Published on: 24 November 2022 at 18:28 IST
The Bombay High Court ruled that reimporting new or unused jewelry into the Special Economic Zone for the purpose of remaking imitation jewelry by melting the imported jewelry is legal and does not require a penalty.
As a result, a bench composed of Justices KR Shriram and AS Doctor overturned a decision by the Commissioner of Customs imposing a fine of more than 2 lakhs on certain jewelers’ confiscated goods.
In addition, the Commissioner’s order sought to penalize and confiscate goods that may have been cleared in the past. The penalty, which included a fine and duty recovery, was more than a billion rupees (1,67,54,89,562 precisely).
According to the facts of the case, the petitioners made imitation jewelry made of gold, platinum, and silver that was sold to buyers around the world.

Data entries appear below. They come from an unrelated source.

Riboflavin/FAD biosynthesis in Aquisediminimonas profunda DS48-3

Genome GCF_019443285.1 (Alphaproteobacteria); 7 of 12 orthologous groups present.

- ribA, GTP cyclohydrolase II (COG0807; EC 3.5.4.25): K0O24_RS01040 (WP_246611081.1, 351 aa), K0O24_RS06080 (WP_219894984.1, 373 aa), K0O24_RS06815 (WP_219895107.1, 424 aa), K0O24_RS14860 (WP_219893477.1, 369 aa)
  GTP + 4 H2O = 2,5-diamino-6-hydroxy-4-(5-phosphoribosylamino)-pyrimidine + formate + 2 phosphate + 3 H(+)
- RibD1, Diaminohydroxyphosphoribosylaminopyrimidine deaminase (COG0117; EC 3.5.4.26): K0O24_RS04865 (WP_219894702.1, 318 aa)
  2,5-diamino-6-hydroxy-4-(5-phosphoribosylamino)-pyrimidine + H2O + H(+) = 5-amino-6-(5-phospho-D-ribosylamino)uracil + NH4(+)
- RibD2, 5-amino-6-(5-phosphoribosylamino)uracil reductase (COG1985; EC 1.1.1.193): K0O24_RS04865 (WP_219894702.1, 318 aa)
  5-amino-6-(5-phospho-D-ribitylamino)uracil + NADP(+) = 5-amino-6-(5-phospho-D-ribosylamino)uracil + NADPH + H(+)
- RibB, 3,4-dihydroxy-2-butanone 4-phosphate synthase (COG0108; EC 4.1.99.12): K0O24_RS06080 (WP_219894984.1, 373 aa), K0O24_RS06815 (WP_219895107.1, 424 aa), K0O24_RS14675 (WP_219893440.1, 221 aa), K0O24_RS14860 (WP_219893477.1, 369 aa)
  D-ribulose 5-phosphate = (2S)-2-hydroxy-3-oxobutyl phosphate + formate + H(+)
- RibE, 6,7-dimethyl-8-ribityllumazine synthase (COG0054; EC 2.5.1.78): K0O24_RS04855 (WP_219894700.1, 140 aa)
  (2S)-2-hydroxy-3-oxobutyl phosphate + 5-amino-6-(D-ribitylamino)uracil = 6,7-dimethyl-8-(1-D-ribityl)lumazine + phosphate + 2 H2O + H(+)
- RibC, Riboflavin synthase (COG0307; EC 2.5.1.9): K0O24_RS04860 (WP_219894701.1, 202 aa)
  2 6,7-dimethyl-8-(1-D-ribityl)lumazine + H(+) = 5-amino-6-(D-ribitylamino)uracil + riboflavin
- RibF1, FAD synthase (COG0196; EC 2.7.7.2): K0O24_RS01780 (WP_219894126.1, 306 aa)
  FMN + ATP + H(+) = FAD + diphosphate
Not found in this genome: gch3 (COG2429), ArfB (COG1402), RibCA (COG1731), RifK (COG1339), RibL (COG0615)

In some cases, the adornments would stay unsold because of multiple factors which the unfamiliar purchasers would exchange back to candidate on an altogether buy premise.
The imported finished jewelry that had not yet been sold was then melted, and the precious metal that came from it was used to make new jewelry.
The petitioners’ manufacturing facilities were in the Santacruz Electronic Export Processing Zone (SEEPZ).
The Special Economic Zone Act of 2005 (SEZ Act) applies to SEEPZ, which is an export processing zone that has been notified.
In 2006, the Indian government announced in a notification that SEEPZ would no longer be subject to the Special Economic Zones (Customs Procedure) Regulations, 2003 because it would be considered a port under the Customs Act.
The Office of the Commissioner of Customs seized one petitioner shipment in 2009 at Mumbai International Airport before it reached SEEPZ.
The Joint Development Commissioner of SEEPZ (DC) informed the Commissioner of Customs that the SEZ units were permitted to import, remelt, and export finished jewelry that had been imported.
Despite this, the petitioners received a show cause notice from the Assistant Commissioner of Customs explaining why the shipment should not be confiscated and a penalty imposed.
After that, the customs department issued a fine and a retroactive penalty order. Through the present plea, this was challenged in the High Court.
After the SEZ Act came into effect, the petitioner claimed that the customs department lacked the authority to investigate, seize, and issue a show cause notice against the petitioner.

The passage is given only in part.